Message Boards Message Boards

1
|
5347 Views
|
4 Replies
|
4 Total Likes
View groups...
Share
Share this post:

LogLinearPlot for Fire Protection Hydraulics

Posted 11 years ago
I'm trying to create a Hydraulic Graph for Fire Protection uses via mathematica.

These images show how to construct one by hand:





This is what the result should look like for flows (gallons per minute or gpm) 0 - 5000 and residual pressures 0 - 100



My efforts to put this into mathematica are:
ListLogLinearPlot[Table[{n, n^1.85}, {n, 1200, 4200}], Joined -> True]

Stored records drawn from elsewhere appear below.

Mapk11 (MGI:MGI:1338024)
Organism: Mus musculus
Type: Gene Ontology causal activity model

Annotated activities:
- Mapk11 acts causally upstream of or within regulation of cardiac muscle cell proliferation [genetic interaction: PMID 21768366]
- Mapk11 acts causally upstream of or within negative regulation of cardiac muscle cell proliferation [mutant phenotype: PMID 21768366]
# NOTCH signalling
Organism: Homo sapiens
Source: CellChatDB v2

Ligand -> receptor pairs (+ joins subunits):
DLK1 -> NOTCH1 (cell-cell contact; PMID 22353464)
DLK1 -> NOTCH2 (cell-cell contact; PMID 22353464)
DLK1 -> NOTCH3 (cell-cell contact; PMID 22353464)
DLK1 -> NOTCH4 (cell-cell contact; PMID 22353464)
DLL1 -> NOTCH1 (cell-cell contact; PMID 22353464)
DLL1 -> NOTCH3 (cell-cell contact; PMID 22353464)
DLL1 -> NOTCH4 (cell-cell contact; PMID 22353464)
DLL3 -> NOTCH1 (cell-cell contact; PMID 22353464)
DLL3 -> NOTCH2 (cell-cell contact; PMID 22353464)
DLL3 -> NOTCH3 (cell-cell contact; PMID 22353464)
DLL3 -> NOTCH4 (cell-cell contact; PMID 22353464)
DLL4 -> NOTCH1 (cell-cell contact; PMID 22353464)
DLL4 -> NOTCH2 (cell-cell contact; PMID 22353464)
DLL4 -> NOTCH3 (cell-cell contact; PMID 22353464)
DLL4 -> NOTCH4 (cell-cell contact; PMID 22353464)
JAG1 -> NOTCH1 (cell-cell contact; PMID 22353464)
JAG1 -> NOTCH2 (cell-cell contact; PMID 22353464)
JAG1 -> NOTCH3 (cell-cell contact; PMID 22353464)
JAG1 -> NOTCH4 (cell-cell contact; PMID 22353464)
JAG2 -> NOTCH1 (cell-cell contact; PMID 22353464)
JAG2 -> NOTCH2 (cell-cell contact; PMID 22353464)
JAG2 -> NOTCH3 (cell-cell contact; PMID 22353464)
JAG2 -> NOTCH4 (cell-cell contact; PMID 22353464)
DLL1 -> NOTCH2 (cell-cell contact; PMID 22353464)

Ligand-side genes: DLK1 (Protein delta homolog 1); DLL1 (Delta-like protein 1); DLL3 (Delta-like protein 3); DLL4 (Delta-like protein 4); JAG1 (Protein jagged-1); JAG2 (Protein jagged-2)
Receptor genes: NOTCH1 (Neurogenic locus notch homolog protein 1); NOTCH2 (Neurogenic locus notch homolog protein 2); NOTCH3 (Neurogenic locus notch homolog protein 3); NOTCH4 (Neurogenic locus notch homolog protein 4)
Possible Homo sapiens genes, matched automatically to the figure's text: USP7, USP4, OTUB1, MDM2, USP42, USP29, USP10

Caption: Regulation of the p53-MDM2-MDMX pathway by DUBs. p53 is ubiquitinated by MDM2, which is assisted by MDMX. MDM2 also mediates ubiquitination of MDMX and itself. In addition, ARF-BP1 ubiquitin ligase also mediates p53 ubiquitination. A number of DUBs have been shown to regulate this pathway (see text for details).
Paper: Targeting the ubiquitin-mediated proteasome degradation of p53 for cancer therapy. Tiffany DeVine, et al. Curr Pharm Des. ;19(18):3248-3262. PMC3637405, F2
Pathway figure: Regulation of the p53-MDM2-MDMX pathway by DUBs
PTGES3: pathway-derived functional interactions
Reactome functional interaction network. Organism: Homo sapiens.

PTGES3 acts on [catalysis, same complex, shared input] ESR1.
PTGES3 is acted on by [activation] ACTR10, ACTR1A, CAPZA1, CAPZA2, CAPZA3, CAPZB, DCTN1, DCTN2, DCTN3, DCTN4, DCTN5, DCTN6, DYNC1H1, DYNC1I1, DYNC1I2, DYNC1LI1, DYNC1LI2, DYNLL1, DYNLL2, IL2, PIF1, UBE3A.
PTGES3 is acted on by [catalysis] MAPK1, MAPK3.
PTGES3 is functionally linked, without direction, to [same complex, shared input] AKT1, AR, DKC1, FKBP4, FKBP5, HNRNPC, HSF1, HSP90AA1, HSP90AB1, HUS1, MTOR, NCL, NR3C1, NR3C2, PGR, PINX1, RAD1, RAD9A, RPS6KB1, SMG5, SMG6, TERT.
PTGES3 is functionally linked, without direction, to [same complex] AHR, AIP, ESR2, HDAC6, PPID, VCP.
PTGES3 is functionally linked, without direction, to [shared input] HSPA1B, HSPA8, STIP1.
PTGES3 is inhibited by (-) [inhibition] CDKN1B, IFNG, IRF1.
Key steps in the biosynthetic pathway of HCAAs in Arabidopsis stamens
Polyamine Homeostasis in Wild Type and Phenolamide Deficient Arabidopsis thaliana Stamens. Christin Fellenberg, et al. Front Plant Sci. 2012;3:180. PMC3421149, F1

Key steps in the biosynthetic pathway of HCAAs in Arabidopsis stamens. Relevant enzymes SAMDC, SPDS, and SHT as well as the major polyamine, spermidine are specifically marked. The presence of spermidine disinapoyl transferase (SDT) transcript levels has been confirmed in this report.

This does not generate a straight line.
The x axis appears to be logarithmic and the y axis linear, which is right, but I don't know if the x axis is logarithmic to an exponent of 1.85 as it should be for hydraulic friction loss. The y axis goes all the way to 5*10^6 when it should only go to 100 for residual pressure.

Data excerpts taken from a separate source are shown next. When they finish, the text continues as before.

SORT1
Organism: Homo sapiens
Identifier: Q99523
Protein name: Sortilin

Regulation collected from pathway and interaction resources:
NTS (Neurotensin/neuromedin N) acts on SORT1 [CellChatDB, CellPhoneDB, CellTalkDB, Cellinker, EMBRACE, Fantom5, HINT, HPRD, Ramilowski2015, connectomeDB2020, iTALK; PMID 16087676, 9756851, 34038712, 14985763, 19122660, 21261755, 24128306, 24985322, 161]
GRN (Progranulin) acts on SORT1 [CellChatDB, CellTalkDB, Cellinker, ICELLNET, IntAct, connectomeDB2020; PMID 29555433, 23706646, 22361451, 24163244, 23236149, 24070898]
LRPAP1 (Alpha-2-macroglobulin receptor-associated protein) acts on SORT1 [BioGRID, CellPhoneDB, CellTalkDB, Cellinker, DIP, EMBRACE, Fantom5, HINT, HPRD, ICELLNET, IntAct, Lit-BM-17, Ramilowski2015, connectomeDB2020, iTALK; PMID 9013611, 9927419, 19122660, 10085125, 18687776, 20584990]
BDNF (Neurotrophic factor BDNF precursor form) acts on SORT1 [CellChatDB, CellPhoneDB, CellTalkDB, Cellinker, DIP, EMBRACE, Fantom5, HINT, HPRD, HuRI, Ramilowski2015, STRING, Wang, connectomeDB2020, iTALK; PMID 15987945, 19122660, 20159974]
NGF (Beta-nerve growth factor) acts on SORT1 [CellPhoneDB, CellTalkDB, DIP, EMBRACE, Fantom5, HINT, HPMR, HPRD, IntAct, Lit-BM-17, Ramilowski2015, STRING, Wang, connectomeDB2020, iTALK; PMID 14985763, 19122660, 20159974]
PAK2 (Serine/threonine-protein kinase PAK 2) inhibits SORT1 [PhosphoSite, SIGNOR; PMID 25805502, 31767632]
AP1B1+AP1G1+AP1M1+AP1S1 complex activates SORT1 [SIGNOR; PMID 31767632]
CSNK2B (Casein kinase II subunit beta) activates SORT1 [PhosphoSite, SIGNOR, iPTMnet; PMID 25805502]
PAK1 (Serine/threonine-protein kinase PAK 1) inhibits SORT1 [SIGNOR; PMID 31767632]
PAK3 (Serine/threonine-protein kinase PAK 3) inhibits SORT1 [SIGNOR; PMID 31767632]
PCSK9 (Proprotein convertase subtilisin/kexin type 9) acts on SORT1 [CellTalkDB; PMID 24506872]
PSAP (Prosaposin) acts on SORT1 [CellTalkDB, EMBRACE, Fantom5, STRING, iTALK; PMID 32196115]
Signalling regulators without a cited paper, each inhibits SORT1: ADAM17, APH1A, APH1B, NCSTN, PSEN1, PSENEN [Wang]
AR (Androgen receptor) regulates transcription of SORT1 [HTRIdb; PMID 20610535]
ATF3 (Cyclic AMP-dependent transcription factor ATF-3) represses transcription of SORT1 [ExTRI, NTNU.Curated; PMID 22466652]
hsa-miR-378a-3p targets the mRNA of SORT1 [miRTarBase; PMID 32226531]
Phosphorylation at Ser793 by PAK1 [SIGNOR; PMID 31767632]; PAK3 [SIGNOR; PMID 31767632]; PAK2 [PhosphoSite, SIGNOR; PMID 31767632]
Phosphorylation at Ser825 by CSNK2B [PhosphoSite]
Binding partners, no direction known: CDK2 [HINT, SPIKE; PMID 17353931, 26496610, 17145710]; GGA1 [DOMINO, HINT, HPRD, IntAct, Lit-BM-17, SPIKE; PMID 11390366, 11821067, 11859376, 20015111, 20676133]; GGA2 [DOMINO, HINT, HPRD, IntAct, Lit-BM-17, SPIKE; PMID 11331584, 11390366, 11821067]; NGFR [BioGRID, HPRD, KEGG, Wang; PMID 21261755, 14985763]; SORT1 [DIP, IntAct; PMID 19122660, 24128306, 25401472]

Intercellular roles and location: adhesion, cell adhesion, cell surface, extracellular, intracellular, plasma membrane, plasma membrane transmembrane, transmembrane, transmembrane predicted
NetPath pathways: Brain-derived neurotrophic factor (BDNF)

What I'm trying to figure out:
How to make the x axis increments based on an exponent of 1.85 as in the above picture.
How to make the y axis go from 0 to 100 as in the above picture.
How to make the line go down from the start point instead of going up, based on two points (a point at 0 gpm, at some static pressure such as 69 psi, and then a point at a big gpm, for example 3000, and a residual pressure of 35).
How to make the line straight.

The incorrect result in mathematica:


Here is my second attempt, which doesn't generate a line at all, no idea what I'm doing wrong

POSTED BY: Luke Wallace
4 Replies
Posted 11 years ago
If you could post a list of a small number of {flow, residual pressure} pairs that should line on a line
and the range of flows and residual pressures that you would like to see on a plot of those then it
may be easier to show how to get a plot like what you are wanting to see.
POSTED BY: Bill Simpson
Posted 11 years ago
Thank you Sam, the ListLogLogPlot makes both the Y axis and X axis logarithmic, which is no longer a semilogarithmic plot as I need. The second example you posted works great, now I just need to figure out how to specify the range of the Y axis to be 0 - 100 instead of what it is defaulting to which is 0 - 5.

I can probably figure this out on my own as you got me through the hard part!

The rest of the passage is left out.